I shall not go through the principle behind my amendment because, frankly, its benefit is so self-evident and clear that it does not need to be rehearsed in great detail. What I want to get across is the absolute and paramount urgency of the Government adopting this measure or a similar one. This is a terrific Bill; I thank the Minister for all the work that he and his team have done on it. I sat through Second Reading, although I did not speak on that day, when the Minister gave a persuasive account of the Bill; we are grateful for that.
However, this is a massive gap. It is a huge lacuna in the provisions of a Bill called a data protection Bill. It is a well-known gap in British legislation—and, by the way, in the legislation of lots of other countries. We could try to wait for an international settlement—some kind of Bretton Woods of data—where all the countries of the world put their heads together and try to hammer out an international agreement on data. That would be a wonderful thing but there is no prospect whatever of it in sight, so the time has come for countries to start looking at their own unilateral arrangements on the international transfer of data.
We have sought to duck this commitment by stringing together a Heath Robinson set of arrangements around transfer risk arrestments and bilateral agreements with countries. This has worked to some extent—at least to the extent that there is a booming industry around data. We should not diminish that achievement but there are massive gaps and huge liabilities in that arrangement, as my noble friend Lord Kirkhope rightly described, particularly now that we are living in a new, polarised world where countries of concern deliberately seek to harvest our data for their own security needs.
There are three reasons why this has become not just a chronic issue that could perhaps be kicked down the road a bit but an acute issue that should be dealt with immediately in the Bill’s provisions. The first, which my noble friend hinted at, is the massive flood of new data coming our way. I had the privilege of having a look at a BYD car. It was absolutely awesome and, by the way, phenomenally cheap; if the Chinese taxpayer is okay with subsidising our cars, I would highly recommend them to everyone here. One feature of the car is a camera on the dashboard that looks straight at the driver’s face, including their emotional resonance; for instance, if you look weary, it will prompt you to stop and have a coffee.
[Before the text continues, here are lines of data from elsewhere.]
# Penicillin and cephalosporin biosynthesis - Fusarium graminearum
KEGG pathway fgr00311
Organism: Fusarium graminearum (Eukaryotes > Fungi > Ascomycetes > Sordariomycetes)
Class: Metabolism > Biosynthesis of other secondary metabolites

## Reactions
- Cephalosporin C => (7R)-7-(5-Carboxy-5-oxopentanoyl)aminocephalosporinate. Cephalosporin C + H2O + Oxygen <=> (7R)-7-(5-Carboxy-5-oxopentanoyl)aminocephalosporinate + Ammonia + Hydrogen peroxide (R07400, EC 1.4.3.3). Catalysed by D-amino-acid oxidase: FGSG_01730, FGSG_13617.

## Other genes on the map
- FGSG_12136: hypothetical protein [K19200]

That is a lovely feature but it is also mapping your face for hours and hours every year and, potentially, conveying that information to the algorithmic artificial intelligence run by the CCP in China—something that causes me huge personal concern. Lady Kirkhope may be worried about her fridge but I am very worried about my potential car. I embrace the huge global growth of data exchanges and technology’s benefits for citizens, taxpayers and voters, but this must be done in a well-curated field. The internet of things, which, as many noble Lords will know, was invented by Charlie Parsons, is another aspect of this.
Secondly, the kind of data being exchanged is becoming increasingly sensitive. I have mentioned the video in the BYD car; genomics data is another area of grave concern. I have an associate fellowship at King’s College London’s Department of War Studies, looking specifically at bioweapons and the transfer of genomic data. Some of this is on the horizon; it is not of immediate use from a strategic and national security point of view today but the idea that there could be, as in a James Bond film, some way of targeting individuals with poisons based on their genomic make-up is not beyond imagination.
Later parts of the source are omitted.